His eyes dart immediately to Izuku. “YOU,” he hisses in a horrible scream, lurching out of the bed with his hands outstretched for Izuku’s throat.
Izuku rolls out of the way, but Shigaraki catches his jacket, and it dissolves in his hands. I liked that jacket, Izuku thinks, staring blankly at the ash pile. When he looks up again, Shigaraki is looming above him, his hands inches from his face.
Izuku flinches back, already knowing it’s too late to dodge – but no touch comes, and he opens his eyes again to see black rifts opened in the air in front of him. Shigaraki lets out an incoherent scream of rage even as Kurogiri says sharply from the door, “Shigaraki. Stop.”
What?
“He attacked me!” Shigaraki howls, pulling his hands out of Kurogiri’s warp portals. “He stole my Quirk!”
“And evidently, he just gave it back,” Kurogiri says drily. It’s hard to see any movement of his head behind the black miasma he uses to obscure his face, but he seems to tilt his head towards the ashes of Izuku’s jacket.
“What are you doing, Kurogiri?” Izuku says.
He gets the distinct impression of Kurogiri lifting an unimpressed eyebrow. “I’m mediating a conflict between members of the Villain Alliance.”
“Members of the Villain Alliance,” Izuku repeats, and laughs disbelievingly. “Are you – are you kidding me? I just murdered my father. I just murdered Sensei.”
This time, when Shigaraki tries to kill him, Kurogiri opens a portal that sends him tumbling into the wall. Shigaraki screams and curses, but doesn’t try again.
“You did,” Kurogiri says calmly. “But the Villain Alliance is not disbanded just for that. We simply need a new leader. Until then, Izuku-kun, you are the one who knew the logistics behind funding and managing our base the best.”
Izuku looks at him. Then he says, “That’s a stupid reason to keep me around; you know enough to figure it out without me. What do you really want?”
Kurogiri sighs and mutters something under his breath that sounds a little bit like damn precocious children. “I have my own reasons. Just know that in the meanwhile, you may stay here without reprisal from other members of the alliance. That includes you, Shigaraki-kun.”
“He killed Sensei,” Shigaraki snarls. “I don’t care what you say. I’m going to kill him. And who put you in charge, anyways? I’m the one Sensei chose to be his successor, not you! You can’t tell me what to do.”
“Kurogiri is an actual adult who knows what he’s doing,” Izuku says.
“Shut up!”
Kurogiri reaches up and pinches the bridge of his nose, presumably. It’s hard to tell. “We can discuss arrangements more later. Why are you out of bed? You have a fever.”
“Oh.” That would explain why Izuku feels so shitty right now.
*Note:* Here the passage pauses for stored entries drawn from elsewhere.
Organism: Mus musculus
Source: miEAA, miRTarBase mature

microRNAs (2):
mmu-miR-290a-5p, mmu-miR-292a-5p

microRNA set: Sprr2a2
pattern recognition receptor activity
Homo sapiens, Harmonizome dataset GO Molecular Function Annotations

Combining with a pathogen-associated molecular pattern (PAMP), a structure conserved among microbial species, or damage-associated molecular pattern (DAMP), an endogenous molecule released from damaged cells), to initiate a change in cell activity. (Gene Ontology, GO_0038187)

Link: http://amigo.geneontology.org/amigo/term/GO:0038187
Set type: molecular function
Association: gene-molecular function associations from curated gene annotations
Measurement: association by literature curation

Genes (17):
- FCN1 (ficolin 1)
- TLR4 (toll like receptor 4)
- CD36 (CD36 molecule (CD36 blood group))
- CD14 (CD14 molecule)
- PGLYRP3 (peptidoglycan recognition protein 3)
- PGLYRP1 (peptidoglycan recognition protein 1)
- LY96 (lymphocyte antigen 96)
- CLEC7A (C-type lectin domain containing 7A)
- PGLYRP4 (peptidoglycan recognition protein 4)
- TLR2 (toll like receptor 2)
- COLEC12 (collectin subfamily member 12)
- MARCO (macrophage receptor with collagenous structure)
- DMBT1 (deleted in malignant brain tumors 1)
- PTAFR (platelet activating factor receptor)
- PGLYRP2 (peptidoglycan recognition protein 2)
- SCARB1 (scavenger receptor class B member 1)
- TRIM5 (tripartite motif containing 5)
# regulation of protein import into nucleus

Organism: Macaca mulatta
Source: Gene Ontology annotations
Aspect: biological process
Evidence codes: IEA electronic annotation

Any process that modulates the frequency, rate or extent of movement of proteins from the cytoplasm to the nucleus.

Genes annotated directly (2):
- CHP2 (calcineurin like EF-hand protein 2): involved in, IEA
- CHP1 (calcineurin like EF-hand protein 1): involved in, IEA

Further genes annotated to more specific terms (36):
ZC3H12A, IPO5, RBM22, YWHAE, PIK3R2, PTPN22, UFM1, HCLS1, MAVS, AKT1, ZPR1, TARDBP, PIK3R1, CDH1, UBR5, LEP, TPR, FLNA, CD36, ECT2, DMAP1, HYAL2, PRKD1, EP300, YWHAB,
JUP, FERMT1, NFKBIA, TRIM28, TGFB1, APOD, PRKCD, RAB23, HDAC3, MDFIC, BAG3

Identifier: GO:0042306
Synonyms: regulation of protein import into cell nucleus; regulation of protein transport from cytoplasm to nucleus; regulation of protein-nucleus import
Parent terms: is a regulation of intracellular protein transport; is a regulation of nucleocytoplasmic transport; is a regulation of protein localization to nucleus
Regulates: regulates protein import into nucleus
Child terms with annotated genes: positive regulation of protein import into nucleus (28); negative regulation of protein import into nucleus (10)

Why does he have a fever, though? He hasn’t done anything lately that would put him at that kind of risk –
Except sleep on the cold floor of a medical lab for who knows how long. Izuku grimaces, and then he remembers – “Kurogiri, who brought me back here?” Pause. “Why?”
Kurogiri, once again, somehow manages to give off the impression of raising an eyebrow. “You seem quite certain that everyone here is ready to throw away their connections. Kaminari brought you back. He has been quite worried about you.”
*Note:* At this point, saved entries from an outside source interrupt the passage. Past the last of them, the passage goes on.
# positive regulation of immunoglobulin production

Organism: Rattus norvegicus
Source: Gene Ontology annotations
Aspect: biological process
Evidence codes: IBA biological aspect of ancestor; IDA direct assay; IEA electronic annotation; IMP mutant phenotype; ISO sequence orthology; ISS sequence or structural similarity

Any process that activates or increases the frequency, rate, or extent of immunoglobulin production.

Genes annotated directly (11):
- Il2 (interleukin 2): acts upstream of, ISO | acts upstream of or within, ISO
- Phb1 (prohibitin 1): involved in, ISS; IEA; ISO
- Il10 (interleukin 10): acts upstream of, ISO
- Btk (Bruton tyrosine kinase): involved in, IMP PMID:28352114
- Mzb1 (marginal zone B and B1 cell-specific protein): involved in, ISS; IBA; IEA; ISO
- Tnfsf4 (TNF superfamily member 4): acts upstream of, ISO
- Tnfrsf4 (TNF receptor superfamily member 4): acts upstream of, ISO
- Il13 (interleukin 13): acts upstream of or within, ISO | involved in, IDA PMID:11573960; IBA
- Il13ra1 (interleukin 13 receptor subunit alpha 1): involved in, IDA PMID:11573960
- Sash3 (SAM and SH3 domain containing 3): acts upstream of or within, ISO | involved in, IBA
- Tnf (tumor necrosis factor): involved in, IMP PMID:23333565

Genes annotated directly: involved in, ISS; ISO (5):
Dnajb9, Il21, Il6, Phb2, Xbp1

Genes annotated directly: involved in, ISO (6):
- Cd86 (CD86 molecule)
- Clcf1 (cardiotrophin-like cytokine factor 1)
- Il33 (interleukin 33)
- Rbp4 (retinol binding protein 4)
- RT1-A2 (RT1 class Ia, locus A2)
- Stx4 (syntaxin 4)

Genes annotated directly: acts upstream of or within, ISO (5):
- Il4 (interleukin 4)
- Hpx (hemopexin)
- Cd37 (CD37 molecule)
- Foxp1 (forkhead box P1)
- Il4r (interleukin 4 receptor)

Genes annotated directly: involved in, IEA; ISO (6):
Il5 Ephb2 Tlr9 Ptprc Galnt2 Gpi

Shown not to apply (1):
- Vamp3 (vesicle-associated membrane protein 3): involved in, ISO

Further genes annotated to more specific terms (28):
- Cd28 (Cd28 molecule)
- Mad2l2 (mitotic arrest deficient 2 like 2)
- Shld3 (shieldin complex subunit 3)
- Pagr1 (Paxip1-associated glutamate-rich protein 1)
- Tnfsf13 (TNF superfamily member 13)
- Exosc6 (exosome component 6)
- Shld1 (shieldin complex subunit 1)
- Nsd2 (nuclear receptor binding SET domain protein 2)
- Rif1 (replication timing regulatory factor 1)
- Tp53bp1 (tumor protein p53 binding protein 1)
- Xcl1 (X-C motif chemokine ligand 1)
- Shld2 (shieldin complex subunit 2)
- Tbx21 (T-box transcription factor 21)
- Hmces (5-hydroxymethylcytosine binding, ES cell specific)
- Paxip1 (PAX interacting protein 1)
- Ifng (interferon gamma)
- Atad5 (ATPase family, AAA domain containing 5)
- Kmt5c (lysine methyltransferase 5C)
- Mlh1 (mutL homolog 1)
- Cd40 (CD40 molecule)
- Kmt5b (lysine methyltransferase 5B)
- C10h17orf99 (similar to human chromosome 17 open reading frame 99)
- Pms2 (PMS1 homolog 2, mismatch repair system component)
- Msh2 (mutS homolog 2)
- Tgfb1 (transforming growth factor, beta 1)
- Exosc3 (exosome component 3)
- Stat6 (signal transducer and activator of transcription 6)
- Tfrc (transferrin receptor)

Identifier: GO:0002639
Synonyms: up regulation of immunoglobulin production; up-regulation of immunoglobulin production; upregulation of immunoglobulin production
Parent terms: is a regulation of immunoglobulin production; is a positive regulation of production of molecular mediator of immune response
Regulates: positively regulates immunoglobulin production
Child terms with annotated genes: positive regulation of isotype switching (31); positive regulation of immunoglobulin production in mucosal tissue (2)
ENSG00000262560, ENSG00000262583, ENSG00000262587, ENSG00000262623, ENSG00000262633, ENSG00000262660, ENSG00000262670, ENSG00000262678, ENSG00000262691, ENSG00000262703, ENSG00000262728, ENSG00000262730, ENSG00000262777, ENSG00000262810, ENSG00000262879, ENSG00000262953, ENSG00000262959, ENSG00000262962, ENSG00000262990, ENSG00000263013, ENSG00000263020, ENSG00000263045, ENSG00000263063, ENSG00000263096, ENSG00000263126,
ENSG00000263154, ENSG00000263212, ENSG00000263237, ENSG00000263293, ENSG00000263307, ENSG00000263312, ENSG00000263370, ENSG00000263435, ENSG00000263585, ENSG00000263604, ENSG00000263620, ENSG00000263627, ENSG00000263684, ENSG00000263709, ENSG00000263798, ENSG00000263809, ENSG00000263884, ENSG00000263917, ENSG00000263934, ENSG00000263958, ENSG00000263963, ENSG00000264029, ENSG00000264057, ENSG00000264070, ENSG00000264116,
ENSG00000264148, ENSG00000264174, ENSG00000264187, ENSG00000264193, ENSG00000264245, ENSG00000264289, ENSG00000264300, ENSG00000264340, ENSG00000264404, ENSG00000264443, ENSG00000264488, ENSG00000264538, ENSG00000264545, ENSG00000264574, ENSG00000264575, ENSG00000264630, ENSG00000264655, ENSG00000264668, ENSG00000264714, ENSG00000264772, ENSG00000264834, ENSG00000264845, ENSG00000264860, ENSG00000264920, ENSG00000265008,
ENSG00000265028, ENSG00000265099, ENSG00000265118, ENSG00000265125, ENSG00000265136, ENSG00000265168, ENSG00000265179, ENSG00000265257, ENSG00000265261, ENSG00000265298, ENSG00000265313, ENSG00000265316, ENSG00000265342, ENSG00000265352, ENSG00000265356, ENSG00000265408, ENSG00000265428, ENSG00000265451, ENSG00000265453, ENSG00000265460, ENSG00000265545, ENSG00000265574, ENSG00000265690, ENSG00000265758, ENSG00000265794,
ENSG00000265798, ENSG00000265799, ENSG00000265818, ENSG00000265888, ENSG00000265916, ENSG00000265946, ENSG00000265982, ENSG00000266013, ENSG00000266036, ENSG00000266101, ENSG00000266117, ENSG00000266120, ENSG00000266149, ENSG00000266155, ENSG00000266202, ENSG00000266282, ENSG00000266283, ENSG00000266312, ENSG00000266373, ENSG00000266441, ENSG00000266445, ENSG00000266473, ENSG00000266501, ENSG00000266520, ENSG00000266535,
ENSG00000266575, ENSG00000266673, ENSG00000266718, ENSG00000266802, ENSG00000266820, ENSG00000266824, ENSG00000266844, ENSG00000266865, ENSG00000266891, ENSG00000266904, ENSG00000266913, ENSG00000266929, ENSG00000266933, ENSG00000266943, ENSG00000266950, ENSG00000266955, ENSG00000266959, ENSG00000266969, ENSG00000266978, ENSG00000266981, ENSG00000266994, ENSG00000267001, ENSG00000267002, ENSG00000267022, ENSG00000267047,
ENSG00000267059, ENSG00000267082, ENSG00000267084, ENSG00000267101, ENSG00000267110, ENSG00000267120, ENSG00000267121, ENSG00000267125, ENSG00000267140, ENSG00000267144, ENSG00000267146, ENSG00000267147, ENSG00000267149, ENSG00000267150, ENSG00000267156, ENSG00000267166, ENSG00000267168, ENSG00000267173, ENSG00000267174, ENSG00000267179, ENSG00000267180, ENSG00000267187, ENSG00000267188, ENSG00000267191, ENSG00000267194,
ENSG00000267199, ENSG00000267209, ENSG00000267228, ENSG00000267239, ENSG00000267245, ENSG00000267261, ENSG00000267265, ENSG00000267268, ENSG00000267278, ENSG00000267280, ENSG00000267282, ENSG00000267287, ENSG00000267292, ENSG00000267299, ENSG00000267312, ENSG00000267314, ENSG00000267315, ENSG00000267318, ENSG00000267321, ENSG00000267322, ENSG00000267325, ENSG00000267334, ENSG00000267335, ENSG00000267337, ENSG00000267340,
ENSG00000267355, ENSG00000267360, ENSG00000267370, ENSG00000267375, ENSG00000267383, ENSG00000267385, ENSG00000267395, ENSG00000267396, ENSG00000267402, ENSG00000267416, ENSG00000267417, ENSG00000267418, ENSG00000267422, ENSG00000267432, ENSG00000267446, ENSG00000267452, ENSG00000267456, ENSG00000267475, ENSG00000267477, ENSG00000267484, ENSG00000267490, ENSG00000267519, ENSG00000267530, ENSG00000267532, ENSG00000267552,
ENSG00000267570, ENSG00000267581, ENSG00000267582, ENSG00000267583, ENSG00000267591, ENSG00000267592, ENSG00000267597, ENSG00000267598, ENSG00000267599, ENSG00000267618, ENSG00000267623, ENSG00000267629, ENSG00000267630, ENSG00000267640, ENSG00000267642, ENSG00000267653, ENSG00000267654, ENSG00000267658, ENSG00000267676, ENSG00000267699, ENSG00000267717, ENSG00000267725, ENSG00000267733, ENSG00000267737, ENSG00000267740,
ENSG00000267750, ENSG00000267751, ENSG00000267760, ENSG00000267764, ENSG00000267778, ENSG00000267827, ENSG00000267852, ENSG00000267858, ENSG00000267895, ENSG00000267905, ENSG00000267952, ENSG00000267980, ENSG00000267986, ENSG00000267990, ENSG00000268053, ENSG00000268061, ENSG00000268083, ENSG00000268100, ENSG00000268107, ENSG00000268133, ENSG00000268148, ENSG00000268157, ENSG00000268163, ENSG00000268173, ENSG00000268186,
ENSG00000268230, ENSG00000268266, ENSG00000268267, ENSG00000268279, ENSG00000268295, ENSG00000268364, ENSG00000268400, ENSG00000268412, ENSG00000268465, ENSG00000268510, ENSG00000268543, ENSG00000268564, ENSG00000268614, ENSG00000268643, ENSG00000268723, ENSG00000268744, ENSG00000268750, ENSG00000268784, ENSG00000268790, ENSG00000268797, ENSG00000268804, ENSG00000268849, ENSG00000268858, ENSG00000268870, ENSG00000268879,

There’s something reproachful in Kurogiri’s tone, and Izuku doesn’t even know where to begin making sense of that, let alone the fact that – Kaminari came looking for him. Kaminari found him in Father’s lab – and how? Father never told anyone its location besides Izuku and Shigaraki – and Kaminari still brought him back here?
Izuku doesn’t get it.
He still doesn’t get it when Kurogiri herds him out of Shigaraki’s room and back to his own, or when Kurogiri tells him to go back to sleep, or when Kurogiri closes the door behind him and leaves Izuku sitting all alone in the dark.
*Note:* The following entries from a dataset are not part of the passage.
Disease: molluscum contagiosum
Species: Drosophila melanogaster
Database: Alliance of Genome Resources disease annotations
Description: A viral infectious disease that results in infection located in skin, has material basis in Molluscum contagiosum virus (Molluscipoxvirus molluscum), which is transmitted by contact with the skin, and transmitted by fomites. The infection has symptom lesions which are flesh-colored with a pit in the center.
Identifier: DOID:8867
Parent terms: is a milker's nodule; is a Viral Skin Diseases
Evidence codes: IEA electronic annotation

Associated genes (3):
- Tehao (tehao): marker via orthology, IEA based on TLR2 (Hsa)
- Tl (Toll): marker via orthology, IEA based on TLR2 (Hsa)
- Toll-9 (Toll-9): marker via orthology, IEA based on TLR2 (Hsa)
PKCT
Homo sapiens, Harmonizome dataset Kinase Library Serine Threonine Kinome Atlas

protein kinase C, theta. Protein kinase C (PKC) is a family of serine- and threonine-specific protein kinases that can be activated by calcium and the second messenger diacylglycerol. PKC family members phosphorylate a wide variety of protein targets and are known to be involved in diverse cellular signaling pathways. PKC family members also serve as major receptors for phorbol esters, a class of tumor promoters. Each member of the PKC family has a specific expression profile and is believed to play a distinct role. The protein encoded by this gene is one of the PKC family members. It is a calcium-independent and phospholipid-dependent protein kinase. This kinase is important for T-cell activation. It is required for the activation of the transcription factors NF-kappaB and AP-1, and may link the T cell receptor (TCR) signaling complex to the activation of the transcription factors. [provided by RefSeq, Jul 2008] (NCBI Entrez Gene Database, 5588)

Set type: kinase
Association: substrate-kinase associations from high-thorughput phosphoproteomics data
Measurement: protein phosphorylation by PSPA

Genes (100):
- MYO1F (myosin IF)
- MARCKSL1 (MARCKS like 1)
- MRE11 (MRE11 double strand break repair nuclease)
- PLXNB1 (plexin B1)
- ORAI1 (ORAI calcium release-activated calcium modulator 1)
- HEXIM1 (HEXIM P-TEFb complex subunit 1)
- VDR (vitamin D receptor)
- NCF1 (neutrophil cytosolic factor 1)
- BTK (Bruton tyrosine kinase)
- PPARGC1A (PPARG coactivator 1 alpha)
- PRICKLE3 (prickle planar cell polarity protein 3)
- H2BC3 (H2B clustered histone 3)
- IRS1 (insulin receptor substrate 1)
- TRA2A (transformer 2 alpha homolog)
- MYO1E (myosin IE)
- RASSF1 (Ras association domain family member 1)
- IL2RA (interleukin 2 receptor subunit alpha)
- DDX20 (DEAD-box helicase 20)
- UBE2O (ubiquitin conjugating enzyme E2 O)
- LEMD2 (LEM domain nuclear envelope protein 2)
- KIF2C (kinesin family member 2C)
- GANAB (glucosidase II alpha subunit)
- TACC2 (transforming acidic coiled-coil containing protein 2)
- ATF1 (activating transcription factor 1)
- PLEK (pleckstrin)
- SOX9 (SRY-box transcription factor 9)
- SLC12A5 (solute carrier family 12 member 5)
- WIPF2 (WAS/WASL interacting protein family member 2)
- LTF (lactotransferrin)
- CDC42BPA (CDC42 binding protein kinase alpha)
- CRYBG1 (crystallin beta-gamma domain containing 1)
- DDX3X (DEAD-box helicase 3 X-linked)
- FRMD4B (FERM domain containing 4B)
- PELI1 (pellino E3 ubiquitin protein ligase 1)
- LDB1 (LIM domain binding 1)
- SLC8B1 (solute carrier family 8 member B1)
- RASAL3 (RAS protein activator like 3)
- PLEKHA5 (pleckstrin homology domain containing A5)
- CENPA (centromere protein A)
- SRSF7 (serine and arginine rich splicing factor 7)
- SRSF2 (serine and arginine rich splicing factor 2)
- NEO1 (neogenin 1)
- P2RY2 (purinergic receptor P2Y2)
- SHC1 (SHC adaptor protein 1)
- ARHGAP9 (Rho GTPase activating protein 9)
- MAPKAP1 (MAPK associated protein 1)
- TACSTD2 (tumor associated calcium signal transducer 2)
- S1PR1 (sphingosine-1-phosphate receptor 1)
- OXR1 (oxidation resistance 1)
- ACAP1 (ArfGAP with coiled-coil, ankyrin repeat and PH domains 1)
- PTPN12 (protein tyrosine phosphatase non-receptor type 12)
- CHKB (choline kinase beta)
- DSP (desmoplakin)
- CHERP (calcium homeostasis endoplasmic reticulum protein)
- RASGRP3 (RAS guanyl releasing protein 3)
- PHF2 (PHD finger protein 2)
- ANKRD33B (ankyrin repeat domain 33B)
- MIDEAS (mitotic deacetylase associated SANT domain protein)
- PRM2 (protamine 2)
- SUPT16H (SPT16 homolog, facilitates chromatin remodeling subunit)
- DUOX1 (dual oxidase 1)
- ZCCHC17 (zinc finger CCHC-type containing 17)
- CDCA2 (cell division cycle associated 2)
- PPHLN1 (periphilin 1)
- KDM1A (lysine demethylase 1A)
- FHOD1 (formin homology 2 domain containing 1)
- ILF3 (interleukin enhancer binding factor 3)
- WDR13 (WD repeat domain 13)
- NSD2 (nuclear receptor binding SET domain protein 2)
- CYTH2 (cytohesin 2)
- BLTP2 (bridge-like lipid transfer protein family member 2)
- FGG (fibrinogen gamma chain)
- ABCB1 (ATP binding cassette subfamily B member 1)
- PTPN22 (protein tyrosine phosphatase non-receptor type 22)
- DAPK3 (death associated protein kinase 3)
- GPR15 (G protein-coupled receptor 15)
- PTPN6 (protein tyrosine phosphatase non-receptor type 6)
- UBR5 (ubiquitin protein ligase E3 component n-recognin 5)
- RALA (RAS like proto-oncogene A)
- KCNK12 (potassium two pore domain channel subfamily K member 12)
- FOXG1 (forkhead box G1)
- NUMB (NUMB endocytic adaptor protein)
- NOLC1 (nucleolar and coiled-body phosphoprotein 1)
- FXYD1 (FXYD domain containing ion transport regulator 1)
- GRM7 (glutamate metabotropic receptor 7)
- TWIST1 (twist family bHLH transcription factor 1)
- KCNH2 (potassium voltage-gated channel subfamily H member 2)
- LIMK2 (LIM domain kinase 2)
- NOP56 (NOP56 ribonucleoprotein)
- MAP3K11 (mitogen-activated protein kinase kinase kinase 11)
- GRIN1 (glutamate ionotropic receptor NMDA type subunit 1)
- ATOSB (atos homolog B)
- SRRM2 (serine/arginine repetitive matrix 2)
- RND3 (Rho family GTPase 3)
- MARCKS (myristoylated alanine rich protein kinase C substrate)
- NUFIP2 (nuclear FMR1 interacting protein 2)
- REV3L (REV3 like, DNA directed polymerase zeta catalytic subunit)
- INCENP (inner centromere protein)
- IFI16 (interferon gamma inducible protein 16)
- CREB1 (cAMP responsive element binding protein 1)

When he sleeps off his fever, another seven hours have passed. The Villain Alliance has been without a leader for nineteen hours.
And Izuku, for whatever reason, has not yet been killed. He’s alive. And as long as he’s here, then – he should take responsibility for his actions.
First he goes back to Father’s lab and looks through all the files and papers there. There are books on Quirks and Quirk biology, and more medical textbooks than he can skim in a night; he sets those aside and instead turns his attention to the connections, contacts, and projects that Father had set up. He looks through the books – for the equipment, for the properties they use, for the fake companies and bank accounts they front. The money and supplies have to come from somewhere, Izuku knows – because he’s the one Father usually sends out on these errands.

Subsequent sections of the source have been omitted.